Terbitnya Undang-Undang No. 14 Tahun 2002 tentang Pengadilan Pajak, setidaknya dinilai telah memenuhi keinginan tentang perlunya suatu Pengadilan Khusus yang diharapkan mampu menciptakan keadilan dan kepastian hukum. Dengan demikian Ketentuan dalan Undang-Undang Pengadilan Pajak membuka peluang agar MA dapat melakukan pengawasan untuk meluruskan melalui kasasi dan mempertimbangkan harapan pencari keadilan Wajib Pajak. Dalam Pasal 2 Undang-Undang No. 14 Tahun 2002 menggariskan bahwa “Pengadilan Pajak adalah badan peradilan yang melaksanakan kekuasaan kehakiman bagi Wajib Pajak atau Penanggungan Pajak yang mencari keadilan terhadap Sengketa Pajak.”

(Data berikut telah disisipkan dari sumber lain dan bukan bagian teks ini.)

Peptide metabolism in Delftia acidovorans SPH 1
Subsystem of AGORA2 Delftia acidovorans SPH 1, a genome-scale metabolic model of Delftia acidovorans SPH 1, version 2.01. It holds 18 reactions and 6 genes.

reaction | equation | compartment | EC | gene rule | PMID
ALAASP1c: Hydrolysis of L-alanyl-L-aspartate | L-alanyl-L-aspartate + H2O <=> L-alanine + L-aspartate | cytosol | 3.4.11.23 | (g.1274.peg.4790 or g.1274.peg.4659) or g.1274.peg.2206 or g.1274.peg.2757 or g.1274.peg.2527 or g.1274.peg.3961 or g.1274.peg.2527 | -
ALAGLN1c: Hydrolysis of L-alanyl-L-glutamine | L-alanyl-L-glutamine + H2O <=> L-alanine + L-glutamine | cytosol | 3.4.11.23 | (g.1274.peg.4659 or g.1274.peg.4790) or g.1274.peg.2206 or g.1274.peg.2757 or g.1274.peg.2527 or g.1274.peg.3961 or g.1274.peg.2527 | -
ALAGLU1c: Hydrolysis of L-alanyl-L-glutamate | L-alanyl-L-glutamate + H2O <=> L-alanine + L-glutamate | cytosol | 3.4.11.23 | (g.1274.peg.4659 or g.1274.peg.4790) or g.1274.peg.2206 or g.1274.peg.2757 or g.1274.peg.2527 or g.1274.peg.3961 or g.1274.peg.2527 | -
ALAGLY1c: Hydrolysis of L-alanylglycine | L-alanylglycine + H2O <=> L-alanine + Glycine | cytosol | 3.4.11.23 | (g.1274.peg.4659 or g.1274.peg.4790) or g.1274.peg.2206 or g.1274.peg.2757 or g.1274.peg.2527 or g.1274.peg.3961 or g.1274.peg.2527 | -
ALAHIS1c: Hydrolysis of L-alanyl-L-histidine | L-alanyl-L-histidine + H2O <=> L-alanine + L-histidine | cytosol | 3.4.11.23 | (g.1274.peg.4659 or g.1274.peg.4790) or g.1274.peg.2206 or g.1274.peg.2757 or g.1274.peg.2527 or g.1274.peg.3961 or g.1274.peg.2527 | -
ALALEU1c: Hydrolysis of L-alanyl-L-leucine | L-alanyl-L-leucine + H2O <=> L-alanine + L-leucine | cytosol | 3.4.11.23 | (g.1274.peg.4790 or g.1274.peg.4659) or g.1274.peg.2206 or g.1274.peg.2757 or g.1274.peg.2527 or g.1274.peg.3961 or g.1274.peg.2527 | -
ALATHR1c: Hydrolysis of L-alanyl-L-threonine | L-alanyl-L-threonine + H2O <=> L-alanine + L-threonine | cytosol | 3.4.11.23 | (g.1274.peg.4659 or g.1274.peg.4790) or g.1274.peg.2206 or g.1274.peg.2757 or g.1274.peg.2527 or g.1274.peg.3961 or g.1274.peg.2527 | -
METALA1c: Hydrolysis of L-methionyl-L-alanine | H2O + L-methionyl-L-alanine <=> L-alanine + L-methionine | cytosol | 3.4.11.23 | (g.1274.peg.4790 or g.1274.peg.4659) or g.1274.peg.2206 or g.1274.peg.2757 or g.1274.peg.2527 or g.1274.peg.3961 or g.1274.peg.2527 | -
GLYMET1c: Hydrolysis of Glycyl-L-methionine | Glycyl-L-methionine + H2O <=> Glycine + L-methionine | cytosol | 3.4.11.23 | (g.1274.peg.4659 or g.1274.peg.4790) or g.1274.peg.2206 or g.1274.peg.2757 or g.1274.peg.2527 or g.1274.peg.3961 or g.1274.peg.2527 | -
GLYASN1c: Hydrolysis of Glycyl-L-asparagine | Glycyl-L-asparagine + H2O <=> L-asparagine + Glycine | cytosol | 3.4.11.23 | (g.1274.peg.4790 or g.1274.peg.4659) or g.1274.peg.2206 or g.1274.peg.2757 or g.1274.peg.2527 or g.1274.peg.3961 or g.1274.peg.2527 | -
GLYASP1c: Hydrolysis of Glycyl-L-aspartate | Glycyl-L-aspartate + H2O <=> L-aspartate + Glycine | cytosol | 3.4.11.23 | (g.1274.peg.4790 or g.1274.peg.4659) or g.1274.peg.2206 or g.1274.peg.2757 or g.1274.peg.2527 or g.1274.peg.3961 or g.1274.peg.2527 | -
GLYGLN1c: Hydrolysis of Glycyl-L-glutamine | Glycyl-L-glutamine + H2O <=> L-glutamine + Glycine | cytosol | 3.4.11.23 | (g.1274.peg.4659 or g.1274.peg.4790) or g.1274.peg.2206 or g.1274.peg.2757 or g.1274.peg.2527 or g.1274.peg.3961 or g.1274.peg.2527 | -
GLYGLU1c: Hydrolysis of Glycyl-L-glutamate | Glycyl-L-glutamate + H2O <=> L-glutamate + Glycine | cytosol | 3.4.11.23 | (g.1274.peg.4790 or g.1274.peg.4659) or g.1274.peg.2206 or g.1274.peg.2757 or g.1274.peg.2527 or g.1274.peg.3961 or g.1274.peg.2527 | -
GLYLEUHYDROc: Hydrolysis of Glycylleucine | Glycylleucine + H2O <=> Glycine + L-leucine | cytosol | 3.4.11.2 | (g.1274.peg.4659 or g.1274.peg.4790) or g.1274.peg.2206 or g.1274.peg.2757 or g.1274.peg.2527 or g.1274.peg.3961 or g.1274.peg.2527 | -
GLYPHEHYc: Hydrolysis of Glycylphenylalanine | Glycylphenylalanine + H2O <=> Glycine + L-phenylalanine | cytosol | 3.4.11.2 | (g.1274.peg.4659 or g.1274.peg.4790) or g.1274.peg.2206 or g.1274.peg.2757 or g.1274.peg.2527 or g.1274.peg.3961 or g.1274.peg.2527 | -
GLYPROPRO1c: Hydrolysis of Prolylglycine | Glycylproline + H2O <=> Glycine + L-proline | cytosol | 3.4.13.18 | (g.1274.peg.4790 or g.1274.peg.4659) or g.1274.peg.2206 or g.1274.peg.2757 or g.1274.peg.2527 or g.1274.peg.3961 or g.1274.peg.2527 | -
GLYTYR1c: Hydrolysis of Glycyl-L-tyrosine | Glycyl-L-tyrosine + H2O <=> Glycine + L-tyrosine | cytosol | 3.4.11.23 | (g.1274.peg.4659 or g.1274.peg.4790) or g.1274.peg.2206 or g.1274.peg.2757 or g.1274.peg.2527 or g.1274.peg.3961 or g.1274.peg.2527 | -
AMPTASEGC: Gly-Cys aminopeptidase | Gly-Cys + H2O => L-cysteine + Glycine | cytosol | - | (g.1274.peg.4790 or g.1274.peg.4659) or g.1274.peg.2206 or g.1274.peg.2757 or g.1274.peg.2527 or g.1274.peg.3961 or g.1274.peg.2527 | -

Genes: g.1274.peg.4790, g.1274.peg.4659, g.1274.peg.2206, g.1274.peg.2757, g.1274.peg.2527, g.1274.peg.3961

Sebagai lembaga Judicial Control, MA memiliki kewenangan dalam pengawasan terhadap tindakan pejabat administrasi negara (termasuk Dirjen Pajak berikut aparatnya), dalam hal menguji penerapan hukum atas setiap keputusan dalam bentuk Ketetapan Pajak yang dikuatkan oleh putusan Pengadilan Pajak. Walaupun keputusan Pengadilan Pajak menurut peraturan perundang-undangan dapat dibenarkan, tetapi bilamana nyata-nyata terjadi ketidakadilan, maka hal tersebut perlu diluruskan.

Adapun yang menjadi dasar MA sebagai pembinaan teknis peradilan bagi Pengadilan Pajak sebagaimana diatur dalam Pasal 5 ayat (1) dan ayat (2) Undang-Undang No. 14 Tahun 2002 yaitu “Pembinaan teknis peradilan bagi Pengadilan Pajak dilakukan oleh MA; pembinaan organisasi, administrasi dan keuangan bagi Pengadilan Pajak dilakukan oleh Departemen Keuangan.”

Sehingga Pengadilan dimaksud di sini sebagai kekuasaan kehakiman harus merdeka dari kekuasaan eksekutif guna menjamin terlaksana peradilan yang jujur dan adil.